And most of all grace in forgiving others when they mess up BEFORE demanding that others do the same for us.

As for me, I am thankful for a Christ who loved me enough to die for me and my sins when He was perfect and didn't have to. I am thankful for my friends, family, and husband who know my deepest faults and love me anyway.  And I'm thankful for Jesus Christ, my best friend, dearest confidant, and the one who will walk with me through the valley of the shadow of death and beyond - long past when these fingers cannot type the keyboard to you.

Grace is a glorious thing.  And with all the messing up I've done this year, I am thankful for the grace of God as well as the grace of the readers here.

You see, there are some people who read only people like themselves.  There are people who say,

"If you're not like me and don't agree with me in all ways I'm going to close my ears and say "na na na na na I can't hear you," like Johnny did in first grade."

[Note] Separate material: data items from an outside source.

- Molybdoenzyme molybdenum cofactor <=> Cytidylyl molybdenum cofactor. Molybdoenzyme molybdenum cofactor + CTP <=> Cytidylyl molybdenum cofactor + Diphosphate (R11582, EC 2.7.7.76). Catalysed by molybdenum cofactor cytidylyltransferase: PA1R_gp2524.
- 5-Oxoproline <=> L-Glutamate. ATP + 5-Oxoproline + 2 H2O <=> ADP + Orthophosphate + L-Glutamate (R00251, EC 3.5.2.9). Catalysed by 5-oxoprolinase (ATP-hydrolysing) subunit A: PA1R_gp2412, PA1R_gp4002; 5-oxoprolinase (ATP-hydrolysing) subunit B: PA1R_gp2411; 5-oxoprolinase (ATP-hydrolysing) subunit C: PA1R_gp2410.
- Propanoate <=> Propanoyl-CoA. ATP + Propanoate + CoA <=> ADP + Orthophosphate + Propanoyl-CoA (R00920, EC 6.2.1.13). Catalysed by acetate---CoA ligase (ADP-forming): PA1R_gp4616.
- Propanoate <=> Propanoyl-CoA. ATP + Propanoate + CoA <=> AMP + Diphosphate + Propanoyl-CoA (R00925, EC 6.2.1.1, 6.2.1.17). Catalysed by acetyl-CoA synthetase: PA1R_gp0350, PA1R_gp2649, PA1R_gp4410; propionyl-CoA synthetase: PA1R_gp1388.
- Propanoate <=> Propanoyl phosphate. ATP + Propanoate <=> ADP + Propanoyl phosphate (R01353, EC 2.7.2.1). Catalysed by acetate kinase: PA1R_gp4358.
- myo-Inositol 4-phosphate <=> myo-Inositol. myo-Inositol 4-phosphate + H2O <=> myo-Inositol + Orthophosphate (R01186, EC 3.1.3.25). Catalysed by myo-inositol-1(or 4)-monophosphatase: PA1R_gp1682.
- Agmatine <=> N-Carbamoylputrescine. Agmatine + H2O <=> N-Carbamoylputrescine + Ammonia (R01416, EC 3.5.3.12). Catalysed by agmatine deiminase: PA1R_gp3800.
- N-Carbamoylputrescine <=> Putrescine. N-Carbamoylputrescine + H2O <=> Putrescine + CO2 + Ammonia (R01152, EC 3.5.1.53). Catalysed by N-carbamoylputrescine amidase: PA1R_gp3801.
- 4-Aminobutyraldehyde <=> 4-Aminobutanoate. 4-Aminobutyraldehyde + NADP+ + H2O <=> 4-Aminobutanoate + NADPH + H+ (R01986, EC 1.2.1.3). Catalysed by aldehyde dehydrogenase (NAD+): PA1R_gp2821.
- 4-Aminobutyraldehyde <=> 4-Aminobutanoate. 4-Aminobutyraldehyde + NAD+ + H2O <=> 4-Aminobutanoate + NADH + H+ (R02549, EC 1.2.1.19, 1.2.1.3, 1.2.1.-). Catalysed by aldehyde dehydrogenase (NAD+): PA1R_gp2821; aminobutyraldehyde dehydrogenase: PA1R_gp0012; 4-guanidinobutyraldehyde dehydrogenase / NAD-dependent aldehyde dehydrogenase: PA1R_gp3244.
- Putrescine <=> N-Acetylputrescine. Acetyl-CoA + Putrescine <=> CoA + N-Acetylputrescine (R01154, EC 2.3.1.57). Catalysed by diamine N-acetyltransferase: PA1R_gp2005.
- Putrescine <=> 4-Aminobutyraldehyde. Putrescine + Pyruvate <=> 4-Aminobutyraldehyde + L-Alanine (R08714, EC 2.6.1.113). Catalysed by putrescine---pyruvate transaminase: PA1R_gp3735, PA1R_gp3807.
- Spermidine <=> 1,3-Diaminopropane + 4-Aminobutyraldehyde. Spermidine + Oxygen + H2O <=> 1,3-Diaminopropane + 4-Aminobutyraldehyde + Hydrogen peroxide (R01914, EC 1.5.99.6). Catalysed by spermidine dehydrogenase: PA1R_gp1570.
- Spermidine <=> 1,3-Diaminopropane + 4-Aminobutyraldehyde. Spermidine + Acceptor + H2O <=> 1,3-Diaminopropane + 4-Aminobutyraldehyde + Reduced acceptor (R01915, EC 1.5.99.6). Catalysed by spermidine dehydrogenase: PA1R_gp1570.
- 3,4-Dihydroxymandelaldehyde <=> 3,4-Dihydroxyphenylethyleneglycol. 3,4-Dihydroxyphenylethyleneglycol + NAD+ <=> 3,4-Dihydroxymandelaldehyde + NADH + H+ (R04880, EC 1.1.1.1). Catalysed by S-(hydroxymethyl)glutathione dehydrogenase / alcohol dehydrogenase: PA1R_gp1447; alcohol dehydrogenase, propanol-preferring: PA1R_gp3361.
- Creatinine <=> N-Methylhydantoin. Creatinine + H2O <=> N-Methylhydantoin + Ammonia (R02922, EC 3.5.4.21). Catalysed by cytosine/creatinine deaminase: PA1R_gp3949.
- L-Glutamate 5-semialdehyde <=> L-Glutamate. L-Glutamate 5-semialdehyde + NAD+ + H2O <=> L-Glutamate + NADH + H+ (R00245, EC 1.2.1.88). Catalysed by RHH-type transcriptional regulator, proline utilization regulon repressor / proline dehydrogenase / delta 1-pyrroline-5-carboxylate dehydrogenase: PA1R_gp4275.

And then, there are those who welcome Atheists, Christians, Muslims, Hindus, Buddhists, male, female, white, asian, african american, hispanic, and all types of people diverse from their own upbringing into their reading and learning circle. 

Grace to know that you can disagree with a person on some things and yet, agree on others.  Grace to know that no person is wrong all of the time and that many beautiful things can be learned from all people.

Grace is a good thing.   And this Christmas, I am glad for Grace.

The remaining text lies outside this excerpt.